The US Congress even passed the National Defense Authorization Act that had banned the Pentagon from awarding future rocket launch contracts to firms using Russian engines and it called on the secretary of defense to develop “a next-generation” rocket engine by 2019 that would be “made in the United States,” as reported by Los Angeles Times.
United Launch Alliance (ULA) and Jeff Bezos’ Blue Origin had even announced that the BE-4 rocket engine, produced by Blue Origin LLC, will be developed further to replace the RD-180, though Blue Origin has yet to deliver its first BE-4 rocket engine. BE-4 is considered the most powerful liquefied natural gas (LNG) fueled rocket engine ever developed. Using an oxygen-rich staged combustion cycle, BE-4 is capable of producing 2,400 kN (550,000 lbf) thrust with deep throttle capability.
BE-4 uses LNG over Kerosene, which is used in the Russian-made RD-180 engine due to its high efficiency, affordability and wide availability. Unlike kerosene, LNG can be used to self-pressurize its tank. Known as autogenous re-pressurization, this eliminates the need for costly and complex systems that draw on Earth’s scarce helium reserves. LNG also possesses clean combustion characteristics even at low throttle, simplifying engine reuse compared to kerosene fuels.

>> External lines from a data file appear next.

thiamine pyrophosphate transmembrane transport
Bos taurus, Gene Ontology annotations

The process in which thiamine pyrophosphate is transported across a membrane.

Identifier: GO:0030974
Synonyms: thiamin diphosphate transport; thiamin pyrophosphate transport; thiamine diphosphate transport; TPP transport
Parent terms: is a quaternary ammonium group transport; is a organophosphate ester transport; is a thiamine transmembrane transport
Aspect: biological process
Evidence codes: IBA biological aspect of ancestor; IEA electronic annotation; ISS sequence or structural similarity

Genes annotated directly (2):
- SLC25A19 (solute carrier family 25 member 19): involved in, ISS; IBA; IEA
- SLC44A4 (solute carrier family 44 member 4): involved in, ISS; IBA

Apart from Blue Origin, Elon Musk-owned SpaceX has made significant strides in helping the US end its reliance on Russia. In a series of tweets in 2019, the SpaceX founder announced that the raptor engine achieved the power level needed for Starship & Super Heavy.
His tweet further claimed, the raptor reached 268.9 bar, exceeding the previous record held by Russian RD-180. The engine is powered by cryogenic liquid methane and liquid methane (“methalox”).
Space Cooperation At Risk
Escalating tension between the US-led West and Russia over the Ukraine crisis has threatened to derail their cooperation in space programs. Russia has announced either to reduce or cut off its cooperation and agreements with US and EU in the field of space in the past few days, seen by many as a retaliatory move.

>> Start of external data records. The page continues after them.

microRNA set: MRPL20
Species: Homo sapiens
Database: miEAA, NPInter precursor

microRNAs (3):
- hsa-mir-6807
- hsa-mir-107
- hsa-mir-6838
Organism: Bos taurus
Source: Gene Ontology annotations
Aspect: biological process
Evidence codes: IEA electronic annotation; ISS sequence or structural similarity

Genes annotated directly (6):
- PTN (pleiotrophin): involved in, ISS
- EMP2 (epithelial membrane protein 2): involved in, ISS
- GLUL (glutamate-ammonia ligase): involved in, ISS
- PDPK1 (3-phosphoinositide dependent protein kinase 1): involved in, IEA
- RHOJ (ras homolog family member J): involved in, IEA
- SEMA4A (semaphorin 4A): involved in, IEA

Further genes annotated to more specific terms (91):
- ATP5F1A (ATP synthase F1 subunit alpha)
- JUP (junction plakoglobin)
- HIF1A (hypoxia inducible factor 1 subunit alpha)
- KLF4 (KLF transcription factor 4)
- RAC1 (Rac family small GTPase 1)
- ABL1 (ABL proto-oncogene 1, non-receptor tyrosine kinase)
- FGF2 (fibroblast growth factor 2)
- ITGB1BP1 (integrin subunit beta 1 binding protein 1)
- ETS1 (ETS proto-oncogene 1, transcription factor)
- KDR (kinase insert domain receptor)
- RIN2 (Ras and Rab interactor 2)
- HMOX1 (heme oxygenase 1)
- GATA2 (GATA binding protein 2)
- NRP1 (neuropilin 1)
- GDF2 (growth differentiation factor 2)
- ATP2B4 (ATPase plasma membrane Ca2+ transporting 4)
- PRKCA (protein kinase C alpha)
- FGFBP1 (fibroblast growth factor binding protein 1)
- SMOC2 (SPARC related modular calcium binding 2)
- VEGFA (vascular endothelial growth factor A)
- ADGRB1 (adhesion G protein-coupled receptor B1)
- EFNA1 (ephrin A1)
- AKT1 (AKT serine/threonine kinase 1)
- CIB1 (calcium and integrin binding 1)
- BMP10 (bone morphogenetic protein 10)
- FGF1 (fibroblast growth factor 1)
- GATA3 (GATA binding protein 3)
- ADAM17 (ADAM metallopeptidase domain 17)
- GADD45A (growth arrest and DNA damage inducible alpha)
- AAMP (angio associated migratory cell protein)
- BSG (basigin)
- PRKD2 (protein kinase D2)
- PLPP3 (phospholipid phosphatase 3)
- FGF18 (fibroblast growth factor 18)
- GRN (granulin precursor)
- PRCP (prolylcarboxypeptidase)
- WNT5A (Wnt family member 5A)
- PIK3C2A (phosphatidylinositol-4-phosphate 3-kinase catalytic subunit type 2 alpha)
- DNAJA4 (DnaJ heat shock protein family (Hsp40) member A4)
- TGFBR3 (transforming growth factor beta receptor 3)
- LGMN (legumain)
- ANXA1 (annexin A1)
- ZC3H12A (zinc finger CCCH-type containing 12A)
- EMC10 (ER membrane protein complex subunit 10)
- ANGPT1 (angiopoietin 1)
- HSPB1 (heat shock protein family B (small) member 1)
- APOH (apolipoprotein H)
- NOTCH1 (notch receptor 1)
- TEK (TEK receptor tyrosine kinase)
- APOE (apolipoprotein E)
- FUT1 (fucosyltransferase 1)
- FOXC2 (forkhead box C2)
- ACVRL1 (activin A receptor like type 1)
- SH3BP1 (SH3 domain binding protein 1)
- PRKD1 (protein kinase D1)
- PIK3CG (phosphatidylinositol-4,5-bisphosphate 3-kinase catalytic subunit gamma)
- HRG (histidine rich glycoprotein)
- VASH1 (vasohibin 1)
- P2RX4 (purinergic receptor P2X 4)
- TMEM201 (transmembrane protein 201)
- MMRN2 (multimerin 2)
- PTK2B (protein tyrosine kinase 2 beta)
- AKT2 (AKT serine/threonine kinase 2)
- SYNJ2BP (synaptojanin 2 binding protein)
- PIK3CD (phosphatidylinositol-4,5-bisphosphate 3-kinase catalytic subunit delta)
- DAB2IP (DAB2 interacting protein)
- SPRED1 (sprouty related EVH1 domain containing 1)
- GPLD1 (glycosylphosphatidylinositol specific phospholipase D1)
- HDAC7 (histone deacetylase 7)
- TGFB1 (transforming growth factor beta 1)
- RHOB (ras homolog family member B)
- SIRT1 (sirtuin 1)
- HDAC5 (histone deacetylase 5)
- TBXA2R (thromboxane A2 receptor)
- HDAC9 (histone deacetylase 9)
- FGF4 (fibroblast growth factor 4)
- PTPRM (protein tyrosine phosphatase receptor type M)
- KRIT1 (KRIT1 ankyrin repeat containing)
- MET (MET proto-oncogene, receptor tyrosine kinase)
- ZNF580 (zinc finger protein 580)
- CD40 (CD40 molecule)
- ANGPT4 (angiopoietin 4)
- PLCG1 (phospholipase C gamma 1)
- CSNK2B (casein kinase 2 beta)
- BCAR1 (BCAR1 scaffold protein, Cas family member)
- SRPX2 (sushi repeat containing protein X-linked 2)
- SP1 (Sp1 transcription factor)
- GREM1 (gremlin 1, DAN family BMP antagonist)
- PIK3CB (phosphatidylinositol-4,5-bisphosphate 3-kinase catalytic subunit beta)
- FGF16 (fibroblast growth factor 16)
- THBS1 (thrombospondin 1)

GO term: regulation of endothelial cell migration
Any process that modulates the rate, frequency, or extent of the orderly movement of an endothelial cell into the extracellular matrix to form an endothelium.
Identifier: GO:0010594
Parent terms: is a regulation of cell migration
Regulates: regulates endothelial cell migration
Child terms with annotated genes: positive regulation of endothelial cell migration (66); negative regulation of endothelial cell migration (28); regulation of blood vessel endothelial cell migration (54); regulation of endothelial cell chemotaxis (15)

The Russians have terminated commercial Soyuz launch operations at the European Space Agency’s launch site in Kourou, French Guiana and while the space station continues to operate in near-normal fashion for now.
Russia’s move may not have any significant impact on the US’s national security but it will definitely derail the momentum of cooperation between the two countries in the space sector, as experts have pointed out.